Exercise goal -> The response should contain only those lines of the entries below that include the string "protein".

Data records ->
LysW-gamma-L-lysine (cpd21129) in ModelSEED biochemistry

formula C11H20N3O5R, charge 0; SMILES *[NH2+][C@@H](CCC(=O)N[C@@H](CCCC[NH3+])C(=O)[O-])C(=O)[O-]

Synonyms: C-terminal-gamma-L-glutamyl-L-lysine group; LysW-L-lysine; an [amino-group carrier protein]-C-terminal-[gamma-(L-lysyl)-L-glutamate]

KEGG C19889; MetaCyc LysW-L-lysine; ChEBI 78526

Formed in:
- L-Glutamate + LysW-gamma-L-alpha-aminoadipate 6-semialdehyde <=> 2-Oxoglutarate + LysW-gamma-L-lysine (rxn16620, EC 2.6.1.-, 2.6.1.ah)
Consumed in:
- H2O + LysW-gamma-L-lysine <=> L-Lysine + alpha-Aminoadipate carrier protein LysW (rxn16621, EC 3.5.1.ai)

Result of the exercise ->
Synonyms: C-terminal-gamma-L-glutamyl-L-lysine group; LysW-L-lysine; an [amino-group carrier protein]-C-terminal-[gamma-(L-lysyl)-L-glutamate]
- H2O + LysW-gamma-L-lysine <=> L-Lysine + alpha-Aminoadipate carrier protein LysW (rxn16621, EC 3.5.1.ai)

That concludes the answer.